Hayatınızdan memnun musunuz?
- Ben kendi yaşam hayatımdan çok memnunum ama halkımın hayatı beni çok etkiliyor. Görüyoruz yazılı ve görsel medyada insanların öldürüldüğünü, insanlığın nasıl yok edildiğini. Çocukların nasıl anasız, babasız, öksüz ve yetim bırakıldığını, nasıl mağdur edildiğini gören bir ozan nasıl üzülmesin? Nasıl mutlu olabilsin?  İçim acıyor. Ülkemizin içindeki ve çevresindeki ateş tabiî ki beni de mutsuz ediyor. Halkımın mutsuzluğu beni de mutluluğumdan çıkarıyor...

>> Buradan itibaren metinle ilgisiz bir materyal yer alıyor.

One subsystem of EMBL GEMs Anaerorhabdus furcosa ATCC 25662, a genome-scale metabolic model of Anaerorhabdus furcosa ATCC 25662: 5 reactions and 4 genes.
The model file names no subsystems; reactions are grouped by the subsystem or pathway that their identifiers have in BiGG, VMH, KEGG or MetaCyc.

reaction | equation | compartment | EC | gene rule | PMID
Acetyl-CoA carboxylase | Acetyl-CoA + ATP + Bicarbonate => ADP + H+ + Malonyl-CoA + Phosphate | cytosol | 6.4.1.2 | - | -
Malonyl-CoA-ACP transacylase | Acyl carrier protein + Malonyl-CoA <=> Coenzyme A + Malonyl-[acyl-carrier protein] | cytosol | 2.3.1.86 | WP_078711059.1 and WP_078711067.1 | -
Beta-ketoacyl-ACP synthase | Acetyl-ACP + H+ + Malonyl-[acyl-carrier protein] => Acyl carrier protein + Acetoacetyl-ACP + CO2 | cytosol | 2.3.1.86 | WP_078711057.1 | -
Acetyl-CoA ACP transacylase | Acyl carrier protein + Acetyl-CoA <=> Acetyl-ACP + Coenzyme A | cytosol | 2.3.1.86 | WP_078711062.1 and WP_078711067.1 | -
Beta-ketoacyl-ACP synthase (2) | Acetyl-CoA + H+ + Malonyl-[acyl-carrier protein] => Acetoacetyl-ACP + CO2 + Coenzyme A | cytosol | 2.3.1.180 | WP_078711062.1 | -

Subsystem: Membrane Lipid Metabolism
69. 5'-nucleotidase (dGMP), EC 3.1.3.89
   DGMP + H2O => Deoxyguanosine + Phosphate  (cytosol)
   Genes: WP_036508311.1

70. Ribonucleoside-diphosphate reductase (UDP), EC 1.17.4.1
   Reduced thioredoxin + UDP => DUDP + H2O + Oxidized thioredoxin  (cytosol)
   Genes: WP_036509976.1 or WP_036511867.1 or (WP_036510360.1 and WP_036510363.1) or (WP_036509976.1 and WP_036510360.1 and WP_036510363.1) or (WP_036510360.1 and WP_036510363.1 and WP_036511867.1)

71. DCTP deaminase, EC 3.5.4.13
   DCTP + H+ + H2O => DUTP + Ammonium  (cytosol)
   Genes: WP_036512261.1

72. Deoxycytidine deaminase, EC 3.5.4.5
   Deoxycytidine + H+ + H2O => Deoxyuridine + Ammonium  (cytosol)

73. Nucleoside-diphosphate kinase (ATP:CDP), EC 2.7.4.6
   ATP + CDP <=> ADP + CTP  (cytosol)
   Genes: WP_036514827.1

74. Nucleoside-triphosphatase (CTP), EC 3.6.1.5
   CTP + H2O => CDP + H+ + Phosphate  (cytosol)
   Genes: WP_036510258.1

75. Ribonucleoside-diphosphate reductase (CDP), EC 1.17.4.1
   CDP + Reduced thioredoxin => DCDP + H2O + Oxidized thioredoxin  (cytosol)
   Genes: WP_036509976.1 or WP_036511867.1 or (WP_036510360.1 and WP_036510363.1) or (WP_036509976.1 and WP_036510360.1 and WP_036510363.1) or (WP_036510360.1 and WP_036510363.1 and WP_036511867.1)

76. Nucleoside-diphosphate kinase (ATP:dCDP), EC 2.7.4.6
   ATP + DCDP <=> ADP + DCTP  (cytosol)
   Genes: WP_036514827.1

77. Nucleoside triphosphate pyrophosphorylase (dctp), EC 3.6.1.65
   DCTP + H2O => DCMP + H+ + Diphosphate  (cytosol)
   Genes: WP_036509289.1

78. 5'-nucleotidase (dCMP), EC 3.1.3.89
   DCMP + H2O => Deoxycytidine + Phosphate  (cytosol)
   Genes: WP_036508311.1

79. Nucleoside triphosphate pyrophosphorylase (ctp), EC 3.6.1.8
   CTP + H2O => CMP + H+ + Diphosphate  (cytosol)
   Genes: WP_036509289.1

Genes: WP_036506752.1, WP_036509293.1, WP_051514285.1, WP_036507170.1, WP_036511294.1, WP_036508431.1, WP_036510481.1, WP_036511288.1, WP_036512261.1, WP_036511820.1, WP_036506256.1, WP_036506484.1, WP_036512294.1, WP_036512602.1, WP_036512839.1, WP_051513801.1, WP_051514186.1, WP_051514385.1, WP_051514415.1, WP_051514426.1, WP_051514500.1, WP_051514515.1, WP_051514519.1, WP_051514657.1, WP_081763667.1, WP_089503613.1, WP_089503632.1, WP_036510186.1, WP_036511331.1, WP_036511769.1, WP_036507801.1, WP_036507821.1, WP_036509316.1, WP_036507808.1, WP_036507811.1, WP_036514827.1, WP_036512651.1, WP_036507613.1, WP_036508311.1, WP_036510258.1, WP_036509289.1, WP_051514065.1, WP_036507669.1, WP_036508243.1, WP_036509976.1, WP_036511867.1, WP_036510360.1, WP_036510363.1, WP_036507662.1, WP_036511910.1, WP_036508274.1, WP_036507625.1, WP_036509318.1

Subsystem: Nucleotide Salvage Pathway
Organism: Setaria viridis
Source: MapMan bin assignment (PLAZA 5.0)

Genes assigned to this bin (1):
- LOC117864490 (glycerol-3-phosphate dehydrogenase SDP6, mitochondrial)

MapMan bin: Lipid metabolism > lipid degradation > glycerol metabolism > FAD-dependent glycerol-3-phosphate dehydrogenase
Identifier: 5.7.4.4
Parent terms: is a Lipid metabolism > lipid degradation > glycerol metabolism
Starch and sucrose metabolism in Bifidobacterium adolescentis ERR2230053
Subsystem of AGORA2 Bifidobacterium adolescentis ERR2230053, a genome-scale metabolic model of Bifidobacterium adolescentis ERR2230053, version 2.01. It holds 27 reactions and 29 genes.

1. Alpha-Amylase, Extracellular (Strch1 -> Strch2) (AMY1e)
   8 H2O + starch, structure 1 (1,6-{7[1,4-Glc], 4[1,4-Glc]}) => 8 D-glucose + starch, structure 2 (1,6-{2[1,4-Glc], [1,4-Glc]})  (extracellular space)

2. Oligo-1, 6-Glucosidase (Strch2 ->Strch3), Extracellular (O16G2e)
   H2O + starch, structure 2 (1,6-{2[1,4-Glc], [1,4-Glc]}) => D-glucose + Maltose  (extracellular space)

3. Amylopectin hydrolysis (AMYLOPECTe)
   Amylopectin, 900 repeat units + 299 H2O => 300 maltotriose  (extracellular space)

4. amylose hydrolysis by alpha-1,4-amylase (AMYLe), EC 3.2.1.1
   amylose (n=300 repeat units, alpha-1,4-glc) + 199 H2O => 100 D-glucose + 100 Maltose  (extracellular space)

5. starch hydrolysis by alpha-1,4-amylase and alpha-1,6 pullulanase (AMYe), EC 3.2.1.1
   499 H2O + Resistant starch => 100 D-glucose + 100 Maltose + 300 maltotriose  (extracellular space)

6. 1,4-beta-D-Glucan glucohydrolase (BGLA), EC 3.2.1.21
   cellobiose + H2O => 2 D-glucose  (cytosol)
   Genes: ERR2230053.contigs.RAST.CDS.3504 or ERR2230053.contigs.RAST.CDS.1596 or ERR2230053.contigs.RAST.CDS.3503 or ERR2230053.contigs.RAST.CDS.1597 or ERR2230053.contigs.RAST.CDS.3019 or ERR2230053.contigs.RAST.CDS.1330 or ERR2230053.contigs.RAST.CDS.2497

7. beta-glucosidase (methyl-alpha-D-glucoside) (MADGBG), EC 3.2.1.21
   H2O + alpha-Methyl-D-glucoside <=> D-glucose + methanol  (cytosol)
   Genes: ERR2230053.contigs.RAST.CDS.1330 or ERR2230053.contigs.RAST.CDS.2497 or ERR2230053.contigs.RAST.CDS.3019 or ERR2230053.contigs.RAST.CDS.3503 or ERR2230053.contigs.RAST.CDS.1597 or ERR2230053.contigs.RAST.CDS.3504 or ERR2230053.contigs.RAST.CDS.1596

8. beta-glucosidase (MBDGBG), EC 3.2.1.21
   H2O + beta-Methylglucoside <=> D-glucose + methanol  (cytosol)
   Genes: ERR2230053.contigs.RAST.CDS.2497 or ERR2230053.contigs.RAST.CDS.1330 or ERR2230053.contigs.RAST.CDS.1596 or ERR2230053.contigs.RAST.CDS.3504 or ERR2230053.contigs.RAST.CDS.1597 or ERR2230053.contigs.RAST.CDS.3503 or ERR2230053.contigs.RAST.CDS.3019

9. Maltodextrin glucosidase (dextrin) (DEXTRINASE), EC 3.2.1.20
   Dextrin + 5 H2O => 6 D-glucose  (cytosol)
   Genes: ERR2230053.contigs.RAST.CDS.1465 or ERR2230053.contigs.RAST.CDS.587 or ERR2230053.contigs.RAST.CDS.1631

10. beta-fructofuranosidase (FFSD), EC 3.2.1.26
   H2O + Sucrose 6-phosphate => D-Fructose + D-Glucose 6-phosphate  (cytosol)
   Genes: ERR2230053.contigs.RAST.CDS.2674

11. glycogen phosphorylase (GLCP)
   Glycogen + phosphate => D-Glucose 1-phosphate  (cytosol)
   Genes: ERR2230053.contigs.RAST.CDS.3451 or ERR2230053.contigs.RAST.CDS.61 or ERR2230053.contigs.RAST.CDS.1070

12. Isomaltose 6-alpha-D-glucanohydrolase (ISOMALT), EC 3.2.1.10
   H2O + Isomaltose, Brachiose => 2 D-glucose  (cytosol)
   Genes: ERR2230053.contigs.RAST.CDS.1465 or ERR2230053.contigs.RAST.CDS.587 or ERR2230053.contigs.RAST.CDS.1631

13. maltose-6-phosphate hydrolase (MALT6PH), EC 3.2.1.122
   H2O + Maltose 6-phosphate => D-Glucose 6-phosphate + D-glucose  (cytosol)

14. maltose trehalose isomerase (MTI), EC 5.4.99.16
   Trehalose <=> Maltose  (cytosol)
   Genes: ERR2230053.contigs.RAST.CDS.1785

15. Amylomaltase (maltotriose) (AMALT1), EC 2.4.1.25
   Maltose + maltotriose => D-glucose + Maltotetraose  (cytosol)
   Genes: ERR2230053.contigs.RAST.CDS.3141 or ERR2230053.contigs.RAST.CDS.1786 or ERR2230053.contigs.RAST.CDS.1529 or ERR2230053.contigs.RAST.CDS.1528 or ERR2230053.contigs.RAST.CDS.339

16. Amylomaltase (maltotetraose) (AMALT2), EC 2.4.1.25
   Maltose + Maltotetraose => D-glucose + maltopentaose  (cytosol)
   Genes: ERR2230053.contigs.RAST.CDS.1786 or ERR2230053.contigs.RAST.CDS.3141 or ERR2230053.contigs.RAST.CDS.1528 or ERR2230053.contigs.RAST.CDS.339 or ERR2230053.contigs.RAST.CDS.1529

17. Amylomaltase (maltopentaose) (AMALT3), EC 2.4.1.25
   Maltose + maltopentaose => D-glucose + Maltohexaose  (cytosol)
   Genes: ERR2230053.contigs.RAST.CDS.1786 or ERR2230053.contigs.RAST.CDS.3141 or ERR2230053.contigs.RAST.CDS.339 or ERR2230053.contigs.RAST.CDS.1528 or ERR2230053.contigs.RAST.CDS.1529

18. Amylomaltase (maltohexaose) (AMALT4), EC 2.4.1.25
   Maltose + Maltohexaose => D-glucose + maltoheptaose  (cytosol)
   Genes: ERR2230053.contigs.RAST.CDS.1529 or ERR2230053.contigs.RAST.CDS.1528 or ERR2230053.contigs.RAST.CDS.339 or ERR2230053.contigs.RAST.CDS.3141 or ERR2230053.contigs.RAST.CDS.1786

19. Maltodextrin glucosidase (maltoheptaose) (MLTG5), EC 3.2.1.1
   H2O + maltoheptaose => D-glucose + Maltohexaose  (cytosol)
   Genes: ERR2230053.contigs.RAST.CDS.1631 or ERR2230053.contigs.RAST.CDS.587 or ERR2230053.contigs.RAST.CDS.1465

20. Maltodextrin glucosidase (maltohexaose) (MLTG4), EC 3.2.1.1
   H2O + Maltohexaose => D-glucose + maltopentaose  (cytosol)
   Genes: ERR2230053.contigs.RAST.CDS.1631 or ERR2230053.contigs.RAST.CDS.587 or ERR2230053.contigs.RAST.CDS.1465

21. Maltodextrin glucosidase (maltopentaose) (MLTG3), EC 3.2.1.1
   H2O + maltopentaose => D-glucose + Maltotetraose  (cytosol)
   Genes: ERR2230053.contigs.RAST.CDS.1631 or ERR2230053.contigs.RAST.CDS.587 or ERR2230053.contigs.RAST.CDS.1465

22. Maltodextrin glucosidase (maltotetraose) (MLTG2), EC 3.2.1.1
   H2O + Maltotetraose => D-glucose + maltotriose  (cytosol)
   Genes: ERR2230053.contigs.RAST.CDS.1465 or ERR2230053.contigs.RAST.CDS.587 or ERR2230053.contigs.RAST.CDS.1631

23. Maltodextrin Glucosidase (Maltotriose) (MLTG1), EC 3.2.1.20
   H2O + maltotriose => D-glucose + Maltose  (cytosol)
   Genes: ERR2230053.contigs.RAST.CDS.1465 or ERR2230053.contigs.RAST.CDS.587 or ERR2230053.contigs.RAST.CDS.1631

24. Alpha-Glucosidase (MALT), EC 3.2.1.20
   H2O + Maltose => 2 D-glucose  (cytosol)
   Genes: (ERR2230053.contigs.RAST.CDS.1631 or ERR2230053.contigs.RAST.CDS.587 or ERR2230053.contigs.RAST.CDS.1465) or (ERR2230053.contigs.RAST.CDS.2999 or ERR2230053.contigs.RAST.CDS.337 or ERR2230053.contigs.RAST.CDS.1787 or ERR2230053.contigs.RAST.CDS.2429) or (ERR2230053.contigs.RAST.CDS.344 or ERR2230053.contigs.RAST.CDS.1593 or ERR2230053.contigs.RAST.CDS.368)

25. maltose O-acetyltransferase (MALTATr), EC 2.3.1.79
   Acetyl-CoA + Maltose <=> Acetyl-maltose + CoA  (cytosol)
   Genes: ERR2230053.contigs.RAST.CDS.2676 or ERR2230053.contigs.RAST.CDS.3025

26. pullulane hydrolysis by alpha-1,6 pullulanase and alpha-amylase (PULLe), EC 3.2.1.41
   399 H2O + pullulan (n=1200 repeat units, alpha-1,4 and alph-1,6 bounds) => 400 maltotriose  (extracellular space)

27. trehalose-6-phosphate hydrolase (TRE6PH), EC 3.2.1.93
   H2O + alpha,alpha-Trehalose 6-phosphate => D-Glucose 6-phosphate + D-glucose  (cytosol)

Peki mutlu olmak için nasıl bir yaşam bekliyorsunuz?
- Nasıl bir yaşam beklediğimi sizle bir dörtlüğümle ifade etmek istiyorum;
Dünya çarkı doğru yöne dönerse...
Silahlar yok olup ateş sönerse...
Yaralar sarılıp acı dinerse...
O zaman var olur insan dünyası...

Kendinizi hak ettiğiniz yerde görebiliyor musunuz? Medyadan ve devlet büyüklerinden hak ettiğiniz ilgiyi alıyor musunuz?
- Yazılı ve görsel medyadan kısmen. Bu vesile ile Gazete365'in bana göstermiş olduğu ilgiden dolayı başta imtiyaz sahibinizden, çalışanlarına kadar hepsine teşekkür ediyorum. Beni çok iyi anladığınızı düşünüyorum. Devlet büyüklerine gelince, aslında millet devlettir. Bugünkü yöneten hükümettir, hükmedendir, hüküm-et, biz ona devlet demiyoruz, devlet sen ile bendir. O yüzden hak ettiğim yerleri göremiyorum, bulamıyorum, üzgünüm... 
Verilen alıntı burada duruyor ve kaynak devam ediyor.